*** DATA LISTING Section Begins ***
# Cardiolipin Biosynthesis CL(16:1(9Z)/16:1(9Z)/18:3(9Z,12Z,15Z)/20:4(5Z,8Z,11Z,14Z)) (SMP0083985, PW085003)

Organism: Caenorhabditis elegans
Category: Metabolic

## Description
Cardiolipin (CL) is an important component of the inner mitochondrial membrane where it constitutes about 20% of the total lipid composition. It is essential for the optimal function of numerous enzymes that are involved in mitochondrial energy metabolism (Wikipedia). Cardiolipin biosynthesis occurs mainly in the mitochondria, but there also exists an alternative synthesis route for CDP-diacylglycerol that takes place in the endoplasmic reticulum. This second route may supplement this pathway. All membrane-localized enzymes are coloured dark green in the image. First, dihydroxyacetone phosphate (or glycerone phosphate) from glycolysis is used by the cytosolic enzyme glycerol-3-phosphate dehydrogenase [NAD(+)] to synthesize sn-glycerol 3-phosphate. Second, the mitochondrial outer membrane enzyme glycerol-3-phosphate acyltransferase esterifies an acyl-group to the sn-1 position of sn-glycerol 3-phosphate to form 1-acyl-sn-glycerol 3-phosphate (lysophosphatidic acid or LPA). Third, the enzyme 1-acyl-sn-glycerol-3-phosphate acyltransferase converts LPA into phosphatidic acid (PA or 1,2-diacyl-sn-glycerol 3-phosphate) by esterifying an acyl-group to the sn-2 position of the glycerol backbone. PA is then transferred to the inner mitochondrial membrane to continue cardiolipin synthesis. Fourth, magnesium-dependent phosphatidate cytidylyltransferase catalyzes the conversion of PA into CDP-diacylglycerol. Fifth, CDP-diacylglycerol--glycerol-3-phosphate 3-phosphatidyltransferase synthesizes phosphatidylglycerophosphate (PGP). Sixth, phosphatidylglycerophosphatase and protein-tyrosine phosphatase dephosphorylates PGP to form phosphatidylglycerol (PG). Last, cardiolipin synthase catalyzes the synthesis of cardiolipin by transferring a phosphatidyl group from a second CDP-diacylglycerol to PG.

## Reactions and transport
1. NADH + Dihydroxyacetone phosphate + Hydrogen Ion => NAD + Glycerol 3-phosphate; catalyst: Glycerol-3-phosphate dehydrogenase [NAD(+)], cytoplasmic (gpdh-2)
2. Palmitoleyl-CoA + Glycerol 3-phosphate => Coenzyme A + LPA(16:1(9Z)/0:0); catalyst: Probable glycerol-3-phosphate acyltransferase, mitochondrial (acl-6)
3. LPA(16:1(9Z)/0:0) + Palmitoleyl-CoA => Coenzyme A + PA(16:1(9Z)/16:1(9Z)); catalyst: Putative 1-acyl-sn-glycerol-3-phosphate acyltransferase acl-1 (acl-1)
4. Transport: PA(16:1(9Z)/16:1(9Z)) [Mitochondrial Outer Membrane] => PA(16:1(9Z)/16:1(9Z)) [Mitochondrial Inner Membrane]
5. Cytidine triphosphate + PA(16:1(9Z)/16:1(9Z)) => CDP-DG(16:1(9Z)/16:1(9Z)) + Pyrophosphate; catalyst: Phosphatidate cytidylyltransferase (cdgs-1); EC 2.7.7.41
6. CDP-DG(16:1(9Z)/16:1(9Z)) + Glycerol 3-phosphate => Cytidine monophosphate + PGP(16:1(9Z)/16:1(9Z)); catalyst: CDP-diacylglycerol--glycerol-3-phosphate 3-phosphatidyltransferase (pgs-1); EC 2.7.8.5
7. PGP(16:1(9Z)/16:1(9Z)) + Water => PG(16:1(9Z)/16:1(9Z)) + Phosphate; catalyst: Uncharacterized protein (F13D11.3)
8. CDP-DG(18:3(9Z,12Z,15Z)/20:4(5Z,8Z,11Z,14Z)) + PG(16:1(9Z)/16:1(9Z)) => Cytidine monophosphate + CL(16:1(9Z)/16:1(9Z)/18:3(9Z,12Z,15Z)/20:4(5Z,8Z,11Z,14Z)); catalyst: Probable cardiolipin synthase (CMP-forming) (crls-1)

## Linked pathways
Glycolysis via Dihydroxyacetone phosphate

## Proteins
Probable glycerol-3-phosphate dehydrogenase 2 (gpdh-2, P34517); Probable cardiolipin synthase (CMP-forming) (crls-1, O01916); Uncharacterized protein (F13D11.3, Q19388); CDP-diacylglycerol--glycerol-3-phosphate 3-phosphatidyltransferase (pgs-1, Q9BL79); Phosphatidate cytidylyltransferase (cdgs-1, P53439); Putative 1-acyl-sn-glycerol-3-phosphate acyltransferase acl-1 (acl-1, Q93841); Probable glycerol-3-phosphate acyltransferase, mitochondrial (acl-6, Q22949)

## Metabolites
CDP-DG(16:1(9Z)/16:1(9Z)); CDP-DG(18:3(9Z,12Z,15Z)/20:4(5Z,8Z,11Z,14Z)); CL(16:1(9Z)/16:1(9Z)/18:3(9Z,12Z,15Z)/20:4(5Z,8Z,11Z,14Z)); Coenzyme A; Cytidine monophosphate; Cytidine triphosphate; Dihydroxyacetone phosphate; Glycerol 3-phosphate; Hydrogen Ion; LPA(16:1(9Z)/0:0); NAD; NADH; PA(16:1(9Z)/16:1(9Z)); PG(16:1(9Z)/16:1(9Z)); PGP(16:1(9Z)/16:1(9Z)); Palmitoleyl-CoA; Phosphate; Pyrophosphate; Water
904. TAG (1-18:1, 2-18:1, 3-16:1) transport, ER membrane-lipid particle (r_3714)
   triglyceride (1-18:1, 2-18:1, 3-16:1) [endoplasmic reticulum membrane] <-> triglyceride (1-18:1, 2-18:1, 3-16:1) [lipid particle]

905. TAG (1-18:1, 2-18:1, 3-18:0) transport, ER membrane-lipid particle (r_3715)
   triglyceride (1-18:1, 2-18:1, 3-18:0) [endoplasmic reticulum membrane] <-> triglyceride (1-18:1, 2-18:1, 3-18:0) [lipid particle]

906. TAG (1-18:1, 2-18:1, 3-18:1) transport, ER membrane-lipid particle (r_3716)
   triglyceride (1-18:1, 2-18:1, 3-18:1) [endoplasmic reticulum membrane] <-> triglyceride (1-18:1, 2-18:1, 3-18:1) [lipid particle]

907. ergosteryl palmitoleate transport, ER membrane-lipid particle (r_3721)
   ergosteryl palmitoleate [endoplasmic reticulum membrane] <-> ergosteryl palmitoleate [lipid particle]

908. ergosteryl oleate transport, ER membrane-lipid particle (r_3722)
   ergosteryl oleate [endoplasmic reticulum membrane] <-> ergosteryl oleate [lipid particle]

909. episteryl palmitoleate transport, ER membrane-lipid particle (r_3723)
   episteryl palmitoleate [endoplasmic reticulum membrane] <-> episteryl palmitoleate [lipid particle]

910. episteryl oleate transport, ER membrane-lipid particle (r_3724)
   episteryl oleate [endoplasmic reticulum membrane] <-> episteryl oleate [lipid particle]

911. fecosteryl palmitoleate transport, ER membrane-lipid particle (r_3725)
   fecosteryl palmitoleate [endoplasmic reticulum membrane] <-> fecosteryl palmitoleate [lipid particle]

912. fecosteryl oleate transport, ER membrane-lipid particle (r_3726)
   fecosteryl oleate [endoplasmic reticulum membrane] <-> fecosteryl oleate [lipid particle]

913. lanosteryl palmitoleate transport, ER membrane-lipid particle (r_3727)
   lanosteryl palmitoleate [endoplasmic reticulum membrane] <-> lanosteryl palmitoleate [lipid particle]

914. lanosteryl oleate transport, ER membrane-lipid particle (r_3728)
   lanosteryl oleate [endoplasmic reticulum membrane] <-> lanosteryl oleate [lipid particle]

915. zymosteryl palmitoleate transport, ER membrane-lipid particle (r_3729)
   zymosteryl palmitoleate [endoplasmic reticulum membrane] <-> zymosteryl palmitoleate [lipid particle]

916. zymosteryl oleate transport, ER membrane-lipid particle (r_3730)
   zymosteryl oleate [endoplasmic reticulum membrane] <-> zymosteryl oleate [lipid particle]

917. phosphatidylcholine (1-16:0, 2-16:1) transport, ER membrane-lipid particle (r_3731)
   phosphatidylcholine (1-16:0, 2-16:1) [endoplasmic reticulum membrane] <-> phosphatidylcholine (1-16:0, 2-16:1) [lipid particle]

918. phosphatidylcholine (1-16:1, 2-16:1) transport, ER membrane-lipid particle (r_3732)
   phosphatidylcholine (1-16:1, 2-16:1) [endoplasmic reticulum membrane] <-> phosphatidylcholine (1-16:1, 2-16:1) [lipid particle]

919. phosphatidylcholine (1-18:0, 2-16:1) transport, ER membrane-lipid particle (r_3733)
   phosphatidylcholine (1-18:0, 2-16:1) [endoplasmic reticulum membrane] <-> phosphatidylcholine (1-18:0, 2-16:1) [lipid particle]

920. phosphatidylcholine (1-18:1, 2-16:1) transport, ER membrane-lipid particle (r_3734)
   phosphatidylcholine (1-18:1, 2-16:1) [endoplasmic reticulum membrane] <-> phosphatidylcholine (1-18:1, 2-16:1) [lipid particle]

921. phosphatidylcholine (1-16:0, 2-18:1) transport, ER membrane-lipid particle (r_3735)
   phosphatidylcholine (1-16:0, 2-18:1) [endoplasmic reticulum membrane] <-> phosphatidylcholine (1-16:0, 2-18:1) [lipid particle]

922. phosphatidylcholine (1-16:1, 2-18:1) transport, ER membrane-lipid particle (r_3736)
   phosphatidylcholine (1-16:1, 2-18:1) [endoplasmic reticulum membrane] <-> phosphatidylcholine (1-16:1, 2-18:1) [lipid particle]

923. phosphatidylcholine (1-18:0, 2-18:1) transport, ER membrane-lipid particle (r_3737)
   phosphatidylcholine (1-18:0, 2-18:1) [endoplasmic reticulum membrane] <-> phosphatidylcholine (1-18:0, 2-18:1) [lipid particle]

924. phosphatidylcholine (1-18:1, 2-18:1) transport, ER membrane-lipid particle (r_3738)
   phosphatidylcholine (1-18:1, 2-18:1) [endoplasmic reticulum membrane] <-> phosphatidylcholine (1-18:1, 2-18:1) [lipid particle]

925. 1-acylglycerophosphocholine (16:0) transport, ER membrane-lipid particle (r_3747)
   1-acylglycerophosphocholine (16:0) [endoplasmic reticulum membrane] <-> 1-acylglycerophosphocholine (16:0) [lipid particle]

926. 1-acylglycerophosphocholine (16:1) transport, ER membrane-lipid particle (r_3748)
   1-acylglycerophosphocholine (16:1) [endoplasmic reticulum membrane] <-> 1-acylglycerophosphocholine (16:1) [lipid particle]

927. 1-acylglycerophosphocholine (18:0) transport, ER membrane-lipid particle (r_3749)
   1-acylglycerophosphocholine (18:0) [endoplasmic reticulum membrane] <-> 1-acylglycerophosphocholine (18:0) [lipid particle]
*** DATA LISTING Section Ends ***
Restate word for word the lines of the data above, starting at the line containing "919. phosphatidylcholine (1-18:0, 2-16:1)" and ending at the line containing "921. phosphatidylcholine (1-16:0, 2-18:1)", both included, and nothing more.

919. phosphatidylcholine (1-18:0, 2-16:1) transport, ER membrane-lipid particle (r_3733)
   phosphatidylcholine (1-18:0, 2-16:1) [endoplasmic reticulum membrane] <-> phosphatidylcholine (1-18:0, 2-16:1) [lipid particle]

920. phosphatidylcholine (1-18:1, 2-16:1) transport, ER membrane-lipid particle (r_3734)
   phosphatidylcholine (1-18:1, 2-16:1) [endoplasmic reticulum membrane] <-> phosphatidylcholine (1-18:1, 2-16:1) [lipid particle]

921. phosphatidylcholine (1-16:0, 2-18:1) transport, ER membrane-lipid particle (r_3735)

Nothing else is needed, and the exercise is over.